Haiti Opens Party Registration for 2026 Vote as Gangs Tighten Grip on Port-au-Prince

PÉTION-VILLE, Haiti — The line to enter Haiti’s electoral headquarters was short. The security perimeter was not.

On Monday, a handful of party operatives slipped past sandbags and soldiers carrying rifles to pick up paperwork at the Provisional Electoral Council’s office in this hillside suburb of Port-au-Prince. Outside, police in flak jackets scanned the street for threats in a capital rights groups say is largely under gang control.

Inside, Haiti took a bureaucratic step toward what is supposed to be its first national election in about a decade.

The Provisional Electoral Council, known by its French acronym CEP, has opened a 10-day window — from March 2 to March 12 — for political parties, groups and coalitions to formally register if they want to field candidates in general elections planned later this year. The process runs from 9 a.m. to 4 p.m. at CEP headquarters on Rue Stephen Archer in Pétion-Ville.
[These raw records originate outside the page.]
Corynebacterium pseudotuberculosis 39
=====================================

Carbohydrate-active enzymes of this genome, by CAZy family (locus or protein name [GenBank protein]).
Taxonomy ID: 1719
Lineage: cellular organisms; Bacteria; Bacillati; Actinomycetota; Actinomycetes; Mycobacteriales; Corynebacteriaceae; Corynebacterium
Glycoside Hydrolases (GH) in 16 proteins; GlycosylTransferases (GT) in 26 proteins; Carbohydrate Esterases (CE) in 5 proteins; Carbohydrate-Binding Modules (CBM) in 3 proteins

GH3
  A4R65_09995 [APB21936.1]
GH13
  A4R65_04600 [APB21009.1]
  A4R65_00275 [APB20243.1]
GH18
  A4R65_09795 [APB21898.1]
GH25
  A4R65_00370 [APB22090.1]
GH33
  A4R65_02275 [APB20594.1]
GH76
  A4R65_09630 [APB22224.1]
GH77
  A4R65_07900 [APB21583.1]
GH183
  A4R65_01270 [APB20412.1]
GHnc
  A4R65_03720 [APB20849.1]
  A4R65_03875 [APB20876.1]
  A4R65_03290 [APB20773.1]
  A4R65_03385 [APB20789.1]
GT2
  A4R65_02835 [APB20696.1]
  A4R65_00590 [APB22092.1]
  A4R65_05405 [APB21143.1]
  A4R65_10125 [APB21961.1]
GT4
  A4R65_04255 [APB20944.1]
  A4R65_01765 (fragment) [APB20502.1]
  A4R65_10020 [APB21941.1]
  A4R65_06230 [APB21290.1]
  A4R65_07395 [APB21502.1]
  A4R65_01560 [APB20464.1]
GT20
  A4R65_09100 [APB21778.1]
GT28
  A4R65_07280 [APB21479.1]
GT35
  A4R65_07050 [APB21434.1]
GT39
  A4R65_03690 [APB20844.1]
GT51
  A4R65_01290 [APB20415.1]
  A4R65_10495 [APB22023.1]
GT53
  A4R65_00545 [APB20291.1]
GT81
  A4R65_04230 [APB20940.1]
GT85
  A4R65_00550 [APB20292.1]
GT87
  A4R65_10100 [APB21956.1]
  A4R65_09415 [APB21835.1]
  A4R65_10330 [APB21996.1]
GT89
  A4R65_10110 [APB21958.1]
GT119
  A4R65_07285 [APB21480.1]
  A4R65_00210 [APB20235.1]
GTnc
  A4R65_06295 [APB21299.1]
CE1
  A4R65_10095 [APB21955.1]
  A4R65_10105 [APB21957.1]
CE9
  A4R65_10605 [APB22042.1]
CE14
  A4R65_03930 [APB20885.1]
  A4R65_04165 [APB20928.1]
CBM48+GH13
  A4R65_04595 [APB21008.1]
  A4R65_03825 [APB22134.1]
  A4R65_07150 [APB21454.1]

Under an electoral decree adopted Dec. 1, 2025, parties that fail to register in this short period risk being left off the ballot when Haitians are scheduled to vote for a president and a new parliament on Aug. 30, with runoffs on Dec. 6.

The move marks the most concrete sign yet that Haiti’s leaders intend to press ahead with elections after years of postponed polls and interim governments. It is also unfolding in a country where gangs control an estimated 85% to 90% of the capital and large parts of main access roads, where millions are displaced or trapped in their neighborhoods, and where an unelected prime minister governs under a foreign-backed transition pact.
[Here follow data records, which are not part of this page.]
Type VIII secretion system in Phytobacter MRY16-398

Genome GCF_003925915.1 (Gammaproteobacteria); 4 of 4 orthologous groups present.

- CsgA, Curli fimbriae curlin subunit, CsgA/CsgB family (COG6058): MRY16398_RS10660 (WP_041851774.1, 151 aa)
- CsgC, Type VIII secretion (curli biogenesis) periplasmic factor CsgC (COG6059): MRY16398_RS10670 (WP_125124333.1, 109 aa)
- CsgE, Type VIII secretion (curli biogenesis) periplasmic component CsgE (COG6060): MRY16398_RS10650 (WP_041851776.1, 129 aa)
- CsgF, Type VIII secretion (curli biogenesis) assembly factor CsgF (COG6061): MRY16398_RS10645 (WP_041851777.1, 137 aa)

“It's time to get out of the transition,” said Pierre Dieu-Donné Délice, a psychologist who leads a new party called Outils pour une autre Haïti — Tools for Another Haiti — as he left the CEP offices clutching registration documents. Haiti’s leaders, he said, “love transition because there’s no control. They can do whatever they want.”

Technical rules in a fragile state

The CEP says the registration drive is being carried out under Article 143 of the December electoral decree. Parties must submit notarized articles of incorporation, their statutes, an official act recognizing the party, and minutes of the most recent assembly naming their executive committee.
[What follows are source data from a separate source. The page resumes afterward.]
EMBL GEMs Fabibacter pacificus CGMCC 1 12402: Alternate Carbon Metabolism
Organism: Fabibacter pacificus CGMCC 1 12402
82 reactions and 70 genes.
The model file names no subsystems; reactions are grouped by the subsystem or pathway that their identifiers have in BiGG, VMH, KEGG or MetaCyc.

reaction | equation | compartment | EC | gene rule | PMID
3HCINNMH: 3-hydroxycinnamate hydroxylase | 3-hydroxycinnamic acid + H+ + NADH + O2 -> 2,3-dihydroxicinnamic acid + H2O + NAD+ | cytosol | 1.14.13.127 | - | -
DHCINDO: 2,3-dihydroxycinnamate 1,2-dioxygenase | 2,3-dihydroxicinnamic acid + O2 -> H+ + 2-hydroxy-6-ketononatrienedioate | cytosol | 1.13.11.16 | - | -
HKNTDH: 2-hydroxy-6-ketononotrienedioate hydrolase | H2O + 2-hydroxy-6-ketononatrienedioate -> Fumarate + H+ + 2-Oxopent-4-enoate | cytosol | 3.7.1.14 | BMW98_RS04485 or WP_090260489.1 | -
OP4ENH: 2-oxopent-4-enoate hydratase | H2O + 2-Oxopent-4-enoate -> 4-Hydroxy-2-oxopentanoate | cytosol | 4.2.1.80 | - | -
HOPNTAL: 4-hydroxy-2-oxopentanoate aldolase | 4-Hydroxy-2-oxopentanoate -> Acetaldehyde + Pyruvate | cytosol | 4.1.3.39 | WP_090259485.1 | -
ALDD2x: Aldehyde dehydrogenase (acetaldehyde, NAD) | Acetaldehyde + H2O + NAD+ -> Acetate + 2 H+ + NADH | cytosol | 1.2.1.5 | BMW98_RS06050 or amaB or BMW98_RS11980 or BMW98_RS15350 | -
ALDD2y: Aldehyde dehydrogenase (acetaldehyde, NADP) | Acetaldehyde + H2O + NADP+ -> Acetate + 2 H+ + NADPH | cytosol | 1.2.1.5 | BMW98_RS15350 | -
A5PISO: Arabinose-5-phosphate isomerase | D-Ribulose 5-phosphate <-> D-Arabinose 5-phosphate | cytosol | 5.3.1.13 | BMW98_RS00935 | -
ACM6PH: N-acetylmuramate 6-phosphate hydrolase | N-acetylmuramate 6-phosphate + H2O -> N-Acetyl-D-glucosamine 6-phosphate + D-Lactate | cytosol | 4.2.1.126 | murQ | -
AGDC: N-acetylglucosamine-6-phosphate deacetylase | N-Acetyl-D-glucosamine 6-phosphate + H2O -> Acetate + D-Glucosamine 6-phosphate | cytosol | 3.5.1.25 | BMW98_RS06325 or BMW98_RS19750 | -
G6PDA: Glucosamine-6-phosphate deaminase | D-Glucosamine 6-phosphate + H2O -> D-Fructose 6-phosphate + Ammonium | cytosol | 3.5.99.6 | nagB | -
MAN6PI: Mannose-6-phosphate isomerase | D-Mannose 6-phosphate <-> D-Fructose 6-phosphate | cytosol | 5.3.1.8 | BMW98_RS04760 or BMW98_RS04875 or BMW98_RS06690 | -
ACNML: N-Acetylneuraminate lyase | N-Acetylneuraminate -> N-Acetyl-D-mannosamine + Pyruvate | cytosol | 4.1.3.3 | - | -
ALCD1: Alcohol dehydrogenase (methanol) | Methanol + NAD+ <-> Formaldehyde + H+ + NADH | cytosol | 1.1.1.244 | WP_090259451.1 | -
ALCD19: Alcohol dehydrogenase (glycerol) | D-Glyceraldehyde + H+ + NADH <-> Glycerol + NAD+ | cytosol | 1.1.1.72 | BMW98_RS01135 | -
GLYK: Glycerol kinase | ATP + Glycerol -> ADP + Glycerol 3-phosphate + H+ | cytosol | 2.7.1.30 | glpK | -
G3PD2: Glycerol-3-phosphate dehydrogenase (NADP) | Glycerol 3-phosphate + NADP+ <-> Dihydroxyacetone phosphate + H+ + NADPH | cytosol | 1.1.1.94 | WP_090261028.1 | -
ALKP: Alkaline phosphatase | Dihydroxyacetone phosphate + H2O -> Dihydroxyacetone + Phosphate | cytosol | 3.1.3.2 | BMW98_RS10950 | -
TGBPA: Tagatose-bisphosphate aldolase | D-Tagatose 1,6-biphosphate <-> Dihydroxyacetone phosphate + Glyceraldehyde 3-phosphate | cytosol | 4.1.2.40 | - | -
ALCD4: Alcohol dehydrogenase (butanol) | NAD+ + Butanol <-> Butanal + H+ + NADH | cytosol | 1.1.1, 1.1.1.- | WP_090259451.1 | -
ALDD3y: Aldehyde dehydrogenase (propanal, NADP) | H2O + NADP+ + Propanal -> 2 H+ + NADPH + Propionate (n-C3:0) | cytosol | - | BMW98_RS15350 | -
ACCOAL: Acetate-CoA ligase (ADP-forming) | ATP + CoA + Propionate (n-C3:0) -> ADP + Phosphate + Propanoyl-CoA | cytosol | 6.2.1.13 | acs | -
PPCSCT: Propanoyl-CoA: succinate CoA-transferase | Propanoyl-CoA + Succinate -> Propionate (n-C3:0) + Succinyl-CoA | cytosol | 2.8.3.1 | - | -
MMM: Methylmalonyl-CoA mutase | Succinyl-CoA -> (S)-Methylmalonyl-CoA | cytosol | - | scpA | -
MMCD: Methylmalonyl-CoA decarboxylase | H+ + (S)-Methylmalonyl-CoA -> CO2 + Propanoyl-CoA | cytosol | 4.1.1.9 | - | -
MME: Methylmalonyl-CoA epimerase | (R)-Methylmalonyl-CoA <-> (S)-Methylmalonyl-CoA | cytosol | 5.1.99.1 | mce | -
MMM2: Methylmalonyl-CoA mutase | Succinyl-CoA -> (R)-Methylmalonyl-CoA | cytosol | 5.4.99.2 | scpA | -
OCOAT2r: 3-oxoacid CoA-transferase (Succinyl-CoA: 3-methylbutanoate) | Succinyl-CoA + 3-Methylbutanoic acid <-> Succinate + Isovaleryl-CoA | cytosol | - | - | -
VOR1b: 4-methyl-2-oxopentaoate dehydrogenase (ferredoxin) | 4-Methyl-2-oxopentanoate + CoA + Ferredoxin (oxidized form 4:2) <-> CO2 + H+ + Isovaleryl-CoA + Ferredoxin (reduced form 4:2) | cytosol | - | - | -
VOR3b: 3-methyl-2-oxopentanoate dehydrogenase (ferredoxin) | (S)-3-Methyl-2-oxopentanoate + CoA + Ferredoxin (oxidized form 4:2) <-> CO2 + H+ + 2-Methylbutanoyl-CoA + Ferredoxin (reduced form 4:2) | cytosol | - | - | -
ALTRH: Altronate hydrolase | D-Altronate -> 2-Dehydro-3-deoxy-D-gluconate + H2O | cytosol | 4.2.1.7 | BMW98_RS09650 | -
DDGLK: 2-dehydro-3-deoxygluconokinase | 2-Dehydro-3-deoxy-D-gluconate + ATP -> 2-Dehydro-3-deoxy-D-gluconate 6-phosphate + ADP + H+ | cytosol | 2.7.1.45 | BMW98_RS00995 or BMW98_RS12480 | -
ARABDI: L-fucose isomerase | D Arabinose <-> D-Ribulose | cytosol | 5.3.1.3 | mutS | -
ARGDr: Arginine deiminase | L-Arginine + H2O -> L-Citrulline + Ammonium | cytosol | 3.5.3.6 | BMW98_RS08900 | -
CDGUNPD: 3,5-cyclic-nucleotide phosphodiesterase | H2O + Cyclic diguanosine monophosphate -> H+ + 5-Phosphoguanylyl(3->5)guanosine | cytosol | - | BMW98_RS02205 or rny or BMW98_RS12060 or WP_090259305.1 or BMW98_RS17385 | -
CYTDH: Cytidine hydrolase | Cytidine + H2O -> Cytosine + D-Ribose | cytosol | 3.2.2.8 | - | -
RBK: Ribokinase | ATP + D-Ribose -> ADP + H+ + Alpha-D-Ribose 5-phosphate | cytosol | 2.7.1.15 | BMW98_RS09955 or BMW98_RS12480 | -
DHEDAA: 2,4-dihydroxyhept-2-ene-1,7-dioic acid aldolase | 2,4-Dihydroxyhept-2-enedioate -> Pyruvate + Succinic semialdehyde | cytosol | 4.1.2.52 | - | -
DRBK: Deoxyribokinase | ATP + Deoxyribose -> 2-Deoxy-D-ribose 5-phosphate + ADP + H+ | cytosol | 2.7.1.15 | BMW98_RS09955 or BMW98_RS12480 | -
DRPA: Deoxyribose-phosphate aldolase | 2-Deoxy-D-ribose 5-phosphate -> Acetaldehyde + Glyceraldehyde 3-phosphate | cytosol | 4.1.2.4 | deoC | -
DTARTD: D(-)-tartrate dehydratase | D-tartrate -> H2O + Oxaloacetate | cytosol | 4.2.1.81 | BMW98_RS15600 | -
GALS3: A-galactosidase (melibiose) | H2O + Melibiose -> D-Galactose + D-Glucose | cytosol | 3.2.1.22 | BMW98_RS06350 | -
GALKr: Galactokinase | ATP + D-Galactose <-> ADP + Alpha-D-Galactose 1-phosphate + H+ | cytosol | 2.7.1.6 | galK | -
UGLT: UDPglucose--hexose-1-phosphate uridylyltransferase | Alpha-D-Galactose 1-phosphate + UDPglucose <-> D-Glucose 1-phosphate + UDPgalactose | cytosol | 2.7.7.12 | BMW98_RS05115 | -
PGMT: Phosphoglucomutase | D-Glucose 1-phosphate <-> D-Glucose 6-phosphate | cytosol | 5.4.2.5 | gpmI or BMW98_RS04000 | -
UDPG4E: UDPglucose 4-epimerase | UDPglucose <-> UDPgalactose | cytosol | 5.1.3.2 | BMW98_RS01075 or WP_090256604.1 or galE or BMW98_RS05035 or BMW98_RS18600 | -
XYLI2: Xylose isomerase | D-Glucose <-> D-Fructose | cytosol | 5.3.1.5 | xylA | -
HEX7: Hexokinase (D-fructose:ATP) | ATP + D-Fructose -> ADP + D-Fructose 6-phosphate + H+ | cytosol | 2.7.1.4 | BMW98_RS04165 | -
GLTPD: Galactitol-1-phosphate dehydrogenase | Galactitol 1-phosphate + NAD+ <-> H+ + NADH + D-Tagatose 6-phosphate | cytosol | 1.1.1.251, 1.1.1. | - | -
PFK_2: Phosphofructokinase | ATP + D-Tagatose 6-phosphate -> ADP + H+ + D-Tagatose 1,6-biphosphate | cytosol | 2.7.1.56 | pfkA | -
GLYTA: Glycine transaminase | L-Glutamate + Glyoxylate -> 2-Oxoglutarate + Glycine | cytosol | 2.6.1.44 | BMW98_RS14815 | -
GNK: Gluconokinase | ATP + D-Gluconate -> 6-Phospho-D-gluconate + ADP + H+ | cytosol | 2.7.1.12 | WP_090259445.1 | -
GUI2: Glucuronate isomerase (D-galacturonate) | D-Galacturonate <-> D-Tagaturonate | cytosol | 5.3.1.12 | - | -
TAGURr: Tagaturonate reductase | D-Altronate + NAD+ <-> H+ + NADH + D-Tagaturonate | cytosol | 1.1.1.58 | - | -
HEX4: Hexokinase (D-mannose:ATP) | ATP + D-Mannose -> ADP + H+ + D-Mannose 6-phosphate | cytosol | 2.7.1.7 | BMW98_RS04165 | -
PMANM: Phosphomannomutase | D-Mannose 1-phosphate <-> D-Mannose 6-phosphate | cytosol | 5.4.2.8 | glmM or BMW98_RS10910 | -
HPYRI: Hydroxypyruvate isomerase | Hydroxypyruvate <-> 2-Hydroxy-3-oxopropanoate | cytosol | 5.3.1.22 | BMW98_RS10420 | -
TRSARr: Tartronate semialdehyde reductase | 2-Hydroxy-3-oxopropanoate + H+ + NADH <-> (R)-Glycerate + NAD+ | cytosol | 1.1.1.60 | - | -
HPYRRx: Hydroxypyruvate reductase (NADH) | H+ + Hydroxypyruvate + NADH -> (R)-Glycerate + NAD+ | cytosol | 1.1.1.81 | BMW98_RS10530 or BMW98_RS17565 | -
HPYRRy: Hydroxypyruvate reductase (NADPH) | H+ + Hydroxypyruvate + NADPH -> (R)-Glycerate + NADP+ | cytosol | 1.1.1.81 | BMW98_RS10530 | -
INOSR: Ketoinositol reductase | Myo-Inositol + NADP+ <-> H+ + NADPH + 2-Inosose | cytosol | - | BMW98_RS09965 or WP_090259014.1 | -
LACZ: B-galactosidase | H2O + Lactose -> D-Galactose + D-Glucose | cytosol | 3.2.1.23 | WP_090259424.1 or galB | -
LACZpp: B-galactosidase | H2O + Lactose -> D-Galactose + D-Glucose | periplasm | 3.2.1.23 | WP_090259424.1 | -
LCADi: Lactaldehyde dehydrogenase | H2O + L-Lactaldehyde + NAD+ -> 2 H+ + L-Lactate + NADH | cytosol | 1.2.1.22 | BMW98_RS15350 | -
LCARS: Lacaldehyde reductase (S-propane-1,2-diol forming) | H+ + L-Lactaldehyde + NADH <-> (S)-Propane-1,2-diol + NAD+ | cytosol | 1.1.1.77 | BMW98_RS11980 | -
MLTG5: Maltodextrin glucosidase (maltoheptaose) | H2O + Maltoheptaose -> D-Glucose + Maltohexaose | cytosol | 3.2.1.20 | BMW98_RS06350 | -
MLTG4: Maltodextrin glucosidase (maltohexaose) | H2O + Maltohexaose -> D-Glucose + Maltopentaose | cytosol | 3.2.1.20 | BMW98_RS06350 | -
MLTG3: Maltodextrin glucosidase (maltopentaose) | H2O + Maltopentaose -> D-Glucose + Maltotetraose | cytosol | 3.2.1.74 | BMW98_RS06350 | -
MLTG2: Maltodextrin glucosidase (maltotetraose) | H2O + Maltotetraose -> D-Glucose + Maltotriose | cytosol | - | BMW98_RS06350 | -
MLTG1: Maltodextrin glucosidase (maltotriose) | H2O + Maltotriose -> D-Glucose + Maltose | cytosol | 3.2.1.20 | BMW98_RS06350 | -
MTI: Maltose trehalose isomerase | Trehalose <-> Maltose | cytosol | 5.4.99.16 | BMW98_RS14200 or BMW98_RS14205 | -
PACCOAE: Ring 1,2-phenylacetyl-CoA epoxidase (NADPH) | H+ + NADPH + O2 + Phenylacetyl-CoA -> H2O + NADP+ + Ring 1,2-epoxyphenylacetyl-CoA | cytosol | - | - | -
REPHACCOAI: Ring 1,2-epoxyphenylacetyl-CoA isomerase (oxepin-CoA forming) | Ring 1,2-epoxyphenylacetyl-CoA <-> 2-oxepin-2(3H)-ylideneacetyl-CoA | cytosol | - | WP_090260583.1 | -
OXCOAHDH: Oxepin-CoA hydrolase/ 3-oxo-5,6-dehydrosuberyl-CoA semialdehyde dehydrogenase (NADP+) | 2-oxepin-2(3H)-ylideneacetyl-CoA + 2 H2O + NADP+ -> 3-oxo-5,6-dehydrosuberyl-CoA + 2 H+ + NADPH | cytosol | - | WP_090260778.1 | -
OXDHCOAT: 3-oxo-5,6-dehydrosuberyl-CoA thiolase | 3-oxo-5,6-dehydrosuberyl-CoA + CoA -> 2,3-dehydroadipyl-CoA + Acetyl-CoA | cytosol | 2.3.1.223 | pcaF and WP_090260583.1 | -
DHACOAH: 2,3-dehydroadipyl-CoA hydratase | 2,3-dehydroadipyl-CoA + H2O <-> (3S)-3-Hydroxyadipyl-CoA | cytosol | 4.2.1.17 | - | -
HADPCOADH3: 3-hydroxyadipyl-CoA dehydrogenase (NAD+) | (3S)-3-Hydroxyadipyl-CoA + NAD+ <-> H+ + NADH + 3-Oxoadipyl-CoA | cytosol | 1.1.1.35 | BMW98_RS05925 or WP_090258216.1 | -
PGLYCP: Phosphoglycolate phosphatase | 2-Phosphoglycolate + H2O -> Glycolate + Phosphate | cytosol | 3.1.3.18 | WP_090260538.1 | -
TREH: Alpha,alpha-trehalase | H2O + Trehalose -> 2 D-Glucose | cytosol | 3.2.1.28 | treF | -
TREHpp: Alpha,alpha-trehalase (periplasm) | H2O + Trehalose -> 2 D-Glucose | periplasm | 3.2.1.28 | treF | -
XYLI1: Xylose isomerase | D-Xylose <-> D-Xylulose | cytosol | 5.3.1.5 | xylA | -
XYLK: Xylulokinase | ATP + D-Xylulose -> ADP + H+ + D-Xylulose 5-phosphate | cytosol | 2.7.1.17 | BMW98_RS01780 | -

They are also required to provide a letter from the Ministry of Justice confirming administrative recognition, the party’s acronym and full-color emblem, a digital copy of the logo on a virus-free USB drive or CD, and a color copy of a valid national identity card for the party’s legal representative. If that representative does not appear in person, a notarized power of attorney is required.

Those details contrast sharply with the environment outside the CEP’s gates, where heavy weapons are as visible as party banners are scarce.

National elections have not been held since a disputed cycle in 2015 and 2016 that ended with the inauguration of businessman Jovenel Moïse as president in February 2017. Turnout in the decisive November 2016 presidential vote was about 21%, one of the lowest in the Western Hemisphere.

Since then, Haiti’s political institutions have steadily unraveled. Legislative elections that were due in 2019 never took place. In January 2020, Moïse allowed the terms of most lawmakers to expire and began ruling by decree, a move many Haitian legal experts called unconstitutional. Municipal councils across the country continued to operate on expired mandates as local elections were also postponed.

On July 7, 2021, Moïse was assassinated at his private residence in Port-au-Prince by a commando that included former Colombian soldiers. Multiple investigations have stalled. An appeals court last year ordered a fresh probe and asked foreign governments for assistance, while several suspects remain in custody. The killing deepened Haiti’s constitutional crisis and left the country without an elected president.

Transitions on top of transitions

After the assassination, a power struggle in the executive branch ended with neurosurgeon Ariel Henry becoming prime minister with strong backing from the United States and other members of the so-called Core Group of foreign partners. Henry repeatedly promised to organize elections but never did, arguing that the security situation made voting impossible.

Armed groups expanded during this period, attacking police stations, kidnapping for ransom and blockading key fuel terminals. In early 2024, a loose coalition of gangs mounted coordinated assaults on police facilities, the main international airport and two prisons, forcing the closure of Port-au-Prince’s airport for months and contributing to Henry’s resignation.

Under pressure from Caribbean Community (CARICOM) leaders, Haitian political factions agreed in April 2024 to form a nine-member Transitional Presidential Council to exercise presidential powers and chart a path to elections by Feb. 7, 2026. The council re-established the long-dormant CEP in September 2024 and, in December 2025, approved an electoral decree that set the current calendar: a first round on Aug. 30, 2026, and a second round on Dec. 6.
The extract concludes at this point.